▶ _Exercise directions_:
Locate the word "sequence" in the material, then show every line that holds it.
□ □ □ □
- 3 aminobutanoic acid => in the extracellular space. 3 aminobutanoic acid exchange, encoded by EX.
- 3 AMP => in the extracellular space. 3-AMP exchange, encoded by EX.
- 3 CMP => in the extracellular space. 3-cmp exchange, encoded by EX.
- Guanosine 3 phosphate => in the extracellular space. 3-GMP exchange, encoded by EX.
- 3-Phospho-D-glycerate => in the extracellular space. 3 Phospho D glycerate exchange, encoded by EX.
- 3 UMP => in the extracellular space. 3-UMP exchange, encoded by EX.
- 4-Aminobutanoate => in the extracellular space. 4-Aminobutanoate exchange, encoded by EX.
- 4-Aminobenzoate => in the extracellular space. 4 Aminobenzoate exchange, encoded by EX.
- 4-Hydroxy-benzyl alcohol => in the extracellular space. 4-Hydroxy-benzyl alcohol exchange, encoded by EX.
- 4-Hydroxybenzoate => in the extracellular space. EX 4hbz LPAREN e RPAREN, encoded by EX.
- 4 Hydroxyphenylacetic acid => in the extracellular space. 4 hydroxy phenylacetic acid exhcnage, encoded by EX.
- 4-Hydroxy-L-threonine => in the extracellular space. 4-Hydroxy-L-threonine Exchange, encoded by EX.
- 5-Dehydro-D-gluconate => in the extracellular space. 5-Dehydro-D-gluconate exchange, encoded by EX.
- 5-Methylthio-D-ribose => in the extracellular space. 5-Methylthio-D-ribose exchange, encoded by EX.
- 6-Phospho-D-gluconate => in the extracellular space. 6 Phospho D gluconate exchange, encoded by EX.
- L-alanine-D-glutamate => in the extracellular space. L-alanine-D-glutamate exchange, encoded by EX.
- L-alanine-L-glutamate => in the extracellular space. L-alanine-L-glutamate exchange, encoded by EX.
- Alpha L Arabinan => in the extracellular space. Alpha L Arabinan exchange, encoded by EX.
- L-Cysteate => in the extracellular space. L-Cysteate exchange, encoded by EX.
- L Arabinitol => in the extracellular space. L Arabinitol exchange, encoded by EX.
- Acetate => in the extracellular space. Acetate exchange, encoded by EX.
- Acetoacetate => in the extracellular space. Acetoacetate exchange, encoded by EX.
- Acetaldehyde => in the extracellular space. Acetaldehyde exchange, encoded by EX.
- N-Acetyl-D-glucosamine 1-phosphate => in the extracellular space. N-Acetyl-D-glucosamine 1-phosphate exchange, encoded by EX.
- N-Acetyl-D-glucosamine => in the extracellular space. N-Acetyl-D-glucosamine exchange, encoded by EX.
- N-Acetylneuraminate => in the extracellular space. N-Acetylneuraminate exchange, encoded by EX.
- Cis-Aconitate => in the extracellular space. Cisaconitate exchange, encoded by EX.
- O-Acetyl-L-serine => in the extracellular space. O-Acetyl-L-serine exchange, encoded by EX.
- R Acetoin => in the extracellular space. EX actn R LPAREN e RPAREN, encoded by EX.
- Acetamide => in the extracellular space. EX ad LPAREN e RPAREN, encoded by EX.
Reaction sequence 21:
1. Cob(II)yrinate a,c diamide => Adenosyl cobyrinate a,c diamide. 2 ATP + 2 Cob(II)yrinate a,c diamide + [Reduced NADPH---hemoprotein reductase] <=> 2 Triphosphate + 2 Adenosyl cobyrinate a,c diamide + [Oxidized NADPH---hemoprotein reductase] (R12184, EC 2.5.1.17). Catalysed by cob(I)alamin adenosyltransferase: btuR (ECS88_1404).
2. Adenosyl cobyrinate a,c diamide => Adenosyl cobyrinate hexaamide. Reaction R05225. No gene of this genome is placed on this step.
3. Adenosyl cobyrinate hexaamide => Adenosyl cobinamide. Reaction R07302. No gene of this genome is placed on this step.
4. Adenosyl cobinamide => Adenosyl cobinamide phosphate. Adenosyl cobinamide + ATP <=> Adenosyl cobinamide phosphate + ADP (R05221, EC 2.7.1.156). Catalysed by adenosylcobinamide kinase / adenosylcobinamide-phosphate guanylyltransferase: cobU (ECS88_2058). Alternatively: Adenosyl cobinamide + GTP <=> Adenosyl cobinamide phosphate + GDP (R06558, EC 2.7.1.156). Catalysed by adenosylcobinamide kinase / adenosylcobinamide-phosphate guanylyltransferase: cobU.
5. Adenosyl cobinamide phosphate => Adenosine-GDP-cobinamide. Adenosyl cobinamide phosphate + GTP <=> Adenosine-GDP-cobinamide + Diphosphate (R05222, EC 2.7.7.62). Catalysed by adenosylcobinamide kinase / adenosylcobinamide-phosphate guanylyltransferase: cobU.
6. New starting compound: Dimethylbenzimidazole => N1-(5-Phospho-alpha-D-ribosyl)-5,6-dimethylbenzimidazole. Nicotinate D-ribonucleotide + Dimethylbenzimidazole <=> Nicotinate + N1-(5-Phospho-alpha-D-ribosyl)-5,6-dimethylbenzimidazole + H+ (R04148, EC 2.4.2.21). Catalysed by nicotinate-nucleotide--dimethylbenzimidazole phosphoribosyltransferase: cobT (ECS88_2056).
7. N1-(5-Phospho-alpha-D-ribosyl)-5,6-dimethylbenzimidazole => alpha-Ribazole. N1-(5-Phospho-alpha-D-ribosyl)-5,6-dimethylbenzimidazole + H2O <=> alpha-Ribazole + Orthophosphate (R04594, EC 3.1.3.73). Catalysed by alpha-ribazole phosphatase: phpB (ECS88_0680).
8. Adenosine-GDP-cobinamide + alpha-Ribazole => Cobamide coenzyme. Cobamide coenzyme + GMP <=> Adenosine-GDP-cobinamide + alpha-Ribazole (R05223, EC 2.7.8.26). Catalysed by adenosylcobinamide-GDP ribazoletransferase: cobS (ECS88_2057).

Reaction sequence 22:
1. Tetrahydrofolate => 5,10-Methylenetetrahydrofolate. 5,10-Methylenetetrahydrofolate + Glycine + H2O <=> Tetrahydrofolate + L-Serine (R00945, EC 2.1.2.1). Catalysed by glycine hydroxymethyltransferase: glyA (ECS88_2721).
2. 5,10-Methylenetetrahydrofolate <=> 5,10-Methenyltetrahydrofolate. 5,10-Methylenetetrahydrofolate + NADP+ <=> 5,10-Methenyltetrahydrofolate + NADPH (R01220, EC 1.5.1.5). Catalysed by methylenetetrahydrofolate dehydrogenase (NADP+) / methenyltetrahydrofolate cyclohydrolase: folD (ECS88_0529).
3. 5,10-Methenyltetrahydrofolate <=> 10-Formyltetrahydrofolate. 5,10-Methenyltetrahydrofolate + H2O <=> 10-Formyltetrahydrofolate + H+ (R01655, EC 3.5.4.9). Catalysed by methylenetetrahydrofolate dehydrogenase (NADP+) / methenyltetrahydrofolate cyclohydrolase: folD.
4. 10-Formyltetrahydrofolate => Tetrahydrofolate. Reaction R00943. No gene of this genome is placed on this step.

Further reactions:
Coproporphyrin III => Fe-coproporphyrin III. Fe-coproporphyrin III + 2 H+ <=> Coproporphyrin III + Fe2+ (R11329, EC 4.99.1.9). Catalysed by protoporphyrin/coproporphyrin ferrochelatase: hemH.
D-Fructose 6-phosphate => D-Mannose 6-phosphate. D-Mannose 6-phosphate <=> D-Fructose 6-phosphate (R00772, EC 5.3.1.8). Catalysed by mannose-6-phosphate isomerase: manA (ECS88_1659).
D-Glucose 1-phosphate => UDP-glucose. UTP + D-Glucose 1-phosphate <=> Diphosphate + UDP-glucose (R00289, EC 2.7.7.9). Catalysed by UTP--glucose-1-phosphate uridylyltransferase: galU (ECS88_1304), galF (ECS88_2139).
UDP-glucose => UDP-glucuronate. UDP-glucose + H2O + 2 NAD+ <=> UDP-glucuronate + 2 NADH + 2 H+ (R00286, EC 1.1.1.22). Catalysed by UDPglucose 6-dehydrogenase: ugd (ECS88_2127).
beta-D-Glucuronoside => D-Glucuronate. H2O + beta-D-Glucuronoside <=> D-Glucuronate + Alcohol (R01478, EC 3.2.1.31). Catalysed by beta-glucuronidase: uidA (ECS88_1663).
Thiamin monophosphate => Thiamine. Thiamin monophosphate + H2O <=> Thiamine + Orthophosphate (R02135, EC 3.1.3.1). Catalysed by alkaline phosphatase: phoA.
8-Amino-7-(carboxyamino)nonanoate => Dethiobiotin. 8-Amino-7-(carboxyamino)nonanoate + ATP <=> Dethiobiotin + ADP + Orthophosphate (R12934, EC 6.3.3.3). Catalysed by dethiobiotin synthetase: bioD, ynfK.
Chorismate => 4-Amino-4-deoxychorismate. Chorismate + L-Glutamine <=> 4-Amino-4-deoxychorismate + L-Glutamate (R01716, EC 2.6.1.85). Catalysed by para-aminobenzoate synthetase component II: pabA (ECS88_3751); para-aminobenzoate synthetase component I: pabB (ECS88_1864).
4-Amino-4-deoxychorismate => 4-Aminobenzoate. 4-Amino-4-deoxychorismate <=> 4-Aminobenzoate + Pyruvate (R05553, EC 4.1.3.38). Catalysed by 4-amino-4-deoxychorismate lyase: pabC (ECS88_1110).
Phylloquinone => Phylloquinol. Phylloquinone + NADH + H+ <=> Phylloquinol + NAD+ (R03816, EC 1.6.5.2). Catalysed by NAD(P)H dehydrogenase (quinone): wrbA (ECS88_1018), ECS88_3009; NAD(P)H dehydrogenase (quinone): ytfG (ECS88_4805).
Heme => Heme O. Heme + H2O + trans,trans-Farnesyl diphosphate <=> Heme O + Diphosphate (R07411, EC 2.5.1.141). Catalysed by heme o synthase: cyoE (ECS88_0424).
GTP => 7,8-Dihydroneopterin 3'-triphosphate. GTP + H2O <=> 7,8-Dihydroneopterin 3'-triphosphate + Formate (R00424, EC 3.5.4.16). Catalysed by GTP cyclohydrolase IA: folE.
7,8-Dihydroneopterin 3'-triphosphate => 6-Pyruvoyltetrahydropterin. 7,8-Dihydroneopterin 3'-triphosphate <=> 6-Pyruvoyltetrahydropterin + Triphosphate (R04286, EC 4.2.3.12). Catalysed by 6-pyruvoyltetrahydropterin/6-carboxytetrahydropterin synthase: ygcM (ECS88_3029).
4-Methyl-5-(2-phosphooxyethyl)thiazole + 4-Amino-5-hydroxymethyl-2-methylpyrimidine diphosphate => Thiamin monophosphate. 4-Amino-5-hydroxymethyl-2-methylpyrimidine diphosphate + 4-Methyl-5-(2-phosphooxyethyl)thiazole <=> Diphosphate + Thiamin monophosphate (R03223, EC 2.5.1.3). Catalysed by thiamine-phosphate pyrophosphorylase: thiE.
Menaquinone => Menaquinol. Menaquinone + H+ + NADH <=> Menaquinol + NAD+ (R02964, EC 1.6.5.2). Catalysed by NAD(P)H dehydrogenase (quinone): wrbA, ECS88_3009; NAD(P)H dehydrogenase (quinone): ytfG.
NAD+ => NADP+. ATP + NAD+ <=> ADP + NADP+ (R00104, EC 2.7.1.23). Catalysed by NAD+ kinase: yfjB (ECS88_2801).
Dihydrofolate <=> Folate. Dihydrofolate + NAD+ <=> Folate + NADH + H+ (R02235, EC 1.5.1.3). Catalysed by dihydrofolate reductase: folA.
Folate => Tetrahydrofolate. Tetrahydrofolate + 2 NAD+ <=> Folate + 2 NADH + 2 H+ (R00937, EC 1.5.1.3). Catalysed by dihydrofolate reductase: folA.
Tetrahydrofolate <=> THF-L-glutamate. ATP + Tetrahydrofolate + L-Glutamate <=> ADP + Orthophosphate + THF-L-glutamate (R00942, EC 6.3.2.17). Catalysed by dihydrofolate synthase / folylpolyglutamate synthase: folC.
Folate => Tetrahydrofolate. Tetrahydrofolate + 2 NADP+ <=> Folate + 2 NADPH + 2 H+ (R00940, EC 1.5.1.3). Catalysed by dihydrofolate reductase: folA.
Dihydrofolate <=> Folate. Dihydrofolate + NADP+ <=> Folate + NADPH + H+ (R02236, EC 1.5.1.3). Catalysed by dihydrofolate reductase: folA.
4-Amino-5-hydroxymethyl-2-methylpyrimidine => 4-Amino-2-methyl-5-(phosphooxymethyl)pyrimidine. ATP + 4-Amino-5-hydroxymethyl-2-methylpyrimidine <=> ADP + 4-Amino-2-methyl-5-(phosphooxymethyl)pyrimidine (R03471, EC 2.7.1.49). Catalysed by hydroxymethylpyrimidine/phosphomethylpyrimidine kinase: thiD.
5-(2-Hydroxyethyl)-4-methylthiazole => 4-Methyl-5-(2-phosphooxyethyl)thiazole. ATP + 5-(2-Hydroxyethyl)-4-methylthiazole <=> ADP + 4-Methyl-5-(2-phosphooxyethyl)thiazole (R04448, EC 2.7.1.50). Catalysed by hydroxyethylthiazole kinase: thiM (ECS88_2246).
Enzyme N6-(dihydrolipoyl)lysine <=> Enzyme N6-(lipoyl)lysine. Enzyme N6-(dihydrolipoyl)lysine + NAD+ <=> Enzyme N6-(lipoyl)lysine + NADH + H+ (R07618, EC 1.8.1.4). Catalysed by dihydrolipoyl dehydrogenase: lpd (ECS88_0125), ECS88_4536.
Pyridoxal <=> Pyridoxal phosphate. ATP + Pyridoxal <=> ADP + Pyridoxal phosphate (R00174, EC 2.7.1.35). Catalysed by pyridoxine kinase: pdxY (ECS88_1684), pdxK (ECS88_2608).
L-Methionine => S-Adenosyl-L-methionine. Orthophosphate + Diphosphate + S-Adenosyl-L-methionine <=> ATP + L-Methionine + H2O (R00177, EC 2.5.1.6). Catalysed by S-adenosylmethionine synthetase: metK (ECS88_3224), metK (ECS88_4662).
Nicotinamide => Nicotinate. Nicotinamide + H2O <=> Nicotinate + Ammonia (R01268, EC 3.5.1.19). Catalysed by nicotinamidase/pyrazinamidase: pncA (ECS88_1820).
Nicotinate => Nicotinate D-ribonucleotide. Nicotinate D-ribonucleotide + Diphosphate + ADP + Orthophosphate <=> Nicotinate + 5-Phospho-alpha-D-ribose 1-diphosphate + ATP + H2O + H+ (R01724, EC 6.3.4.21). Catalysed by nicotinate phosphoribosyltransferase: pncB (ECS88_0959).
Cob(I)alamin => Cobamide coenzyme. ATP + Cob(I)alamin <=> Triphosphate + Cobamide coenzyme (R01492, EC 2.5.1.154, 2.5.1.17). Catalysed by ethanolamine utilization cobalamin adenosyltransferase: eutT (ECS88_2638); cob(I)alamin adenosyltransferase: btuR.
Pyridoxine <=> Pyridoxine phosphate. ATP + Pyridoxine <=> ADP + Pyridoxine phosphate (R01909, EC 2.7.1.35). Catalysed by pyridoxine kinase: pdxY, pdxK.
L-Cysteine => [Enzyme]-S-sulfanylcysteine. [Enzyme]-cysteine + L-Cysteine <=> [Enzyme]-S-sulfanylcysteine + L-Alanine (R07460, EC 2.8.1.7). Catalysed by cysteine desulfurase: iscS (ECS88_2706).
Octanoic acid => [Lipoyl-carrier protein E2]-N6-octanoyl-L-lysine. ATP + Octanoic acid + Lipoyl-carrier protein E2 <=> [Lipoyl-carrier protein E2]-N6-octanoyl-L-lysine + AMP + Diphosphate (R12429, EC 6.3.1.20). Catalysed by lipoate---protein ligase: lplA (ECS88_5067).
7,8-Dihydrobiopterin => Tetrahydrobiopterin. Tetrahydrobiopterin + NADP+ <=> 7,8-Dihydrobiopterin + NADPH + H+ (R11765, EC 1.5.1.3). Catalysed by dihydrofolate reductase: folA.
THF-polyglutamate <=> THF-polyglutamate. ATP + THF-polyglutamate(n) + L-Glutamate <=> ADP + Orthophosphate + THF-polyglutamate(n+1) (R04241, EC 6.3.2.17). Catalysed by dihydrofolate synthase / folylpolyglutamate synthase: folC.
□ □ □ □
▶ _Task output_:
Reaction sequence 21:
Reaction sequence 22:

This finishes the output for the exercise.